Photo Day…somewhat of a pain, but necessary.
One of the less popular annual rites of spring is an exercise known as Photo Day. It’s a 90-minute process that starts in the wee hours of the morning, around 7 a.m., involves everyone in uniform, and requires smiling and posing for at least a dozen cameras.
Every team has Photo Day during Spring Training, and the dates are arranged in such a way that allows the photographers to hop from camp to camp without any scheduling conflicts. In attendance of Photo Day in Kissimmee on Thursday were photographers from seven outlets: MLB Photos, Photo File, Getty Images, Baseball Digest, Associated Press, Baseball America and TOPPS. The Astros also hire a local photographer to participate.
Players are given a regular-season cap and directed to the large meeting room on the second floor, above the clubhouse. That’s where half the photographers are set up — the other half are outside on the balcony that overlooks the main field.

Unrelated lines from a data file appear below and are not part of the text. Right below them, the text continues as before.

Organism: Glycine max

Inferred computationally, by protein orthology, from the curated rice pathway; names of forms and residue numbers follow that pathway's proteins.

Steps:

(1) chlorophyllide a+phytyl-PP->chlorophyll a+diphosphate
Equation: chlorophyllide a + phytyl-PP -> chlorophyll a + PPi
Location: plastid stroma
Catalyst: Homologues of chlorophyll synthetase (LOC_OS05G28200.1), chlorophyll synthetase activity (EC 2.5.1.62)
Where:
  phytyl-PP = (E)-3,7,11,15-tetramethylhexadec-2-en-1-yl diphosphate
  Homologues of chlorophyll synthetase (LOC_OS05G28200.1) = any of GLYMA_16G098300, LOC100787459, LOC100779167

Members (3): GLYMA_16G098300, LOC100779167, LOC100787459

Pathway: Chlorophyll a biosynthesis I
Plant Reactome R-GMA-1119412

Parent pathway: Cofactor biosyntheses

One major, extremely important, essential part of Photo Day is keeping track of who players are. This sounds simple enough, but when you’ve got 55 players and about a dozen coaches coming through, documenting who’s who is vital. To do this, players are handed an 8×10 sheet of paper with their name on it. When they go station to station, the first picture taken is of them holding up their nametag. These aren’t used for anything except identification.
The importance of this step in the process gets lost among some of the players who don’t quite understand why teams have photo day and where the photos are used. The headshots you see on the JumboTron when the player comes to bat? Taken on Photo Day. Same goes for the head shots you see in newspapers, the poses you see on baseball cards, the mug shots in game programs and in media guides…all taken on Photo Day.
A few years ago, two Marlins players — Reggie Abercrombie and Hanley Ramirez — thought it would be fun to switch name tags during Photo Day. Reggie was Hanley and Hanley was Reggie, and the two got a good laugh from the experience.
Abercrombie probably didn’t find it so funny when a handful of the road ballparks he visited had Ramirez’s picture up on the scoreboard when he came to bat. He also was somewhat perplexed when Ramirez’s photo was placed on his bio in the Astros media guide in 2008, the year the Astros had picked up Abercrombie off waivers from the Marlins.
After it was explained to him, he had a better understanding of what Photo Day is, and why it’s necessary to follow instructions.
Geoff Blum sips coffee and waits for Bud Norris to move on to the next station.
On a compeltely unrelated note…mystery solved: Jeff Bagwell indeed made it through his shoulder surgery OK, and yep, his arm is still attached:
Other than fretting that he can’t work out for at least six weeks, which is driving him completely nuts, he appears to be recovering well. It’ll be a while before he feels normal again, but I think he’s glad he had the procedure.
Bagwell was passing through town briefly on Wednesday. He’ll be back next week for a longer period of time and will work mostly with the Minor League players.
The ESPN Baseball Tonight “Bus Tour” will be in Astros Spring Training camp Friday (Feb. 26) as part of their Florida Spring Training tour from Feb. 18-March 5. The crew will be doing live shots for SportsCenter, ESPNEWS and Baseball Tonight at the Osceola County Stadium complex throughout the day and features Astros players as guests.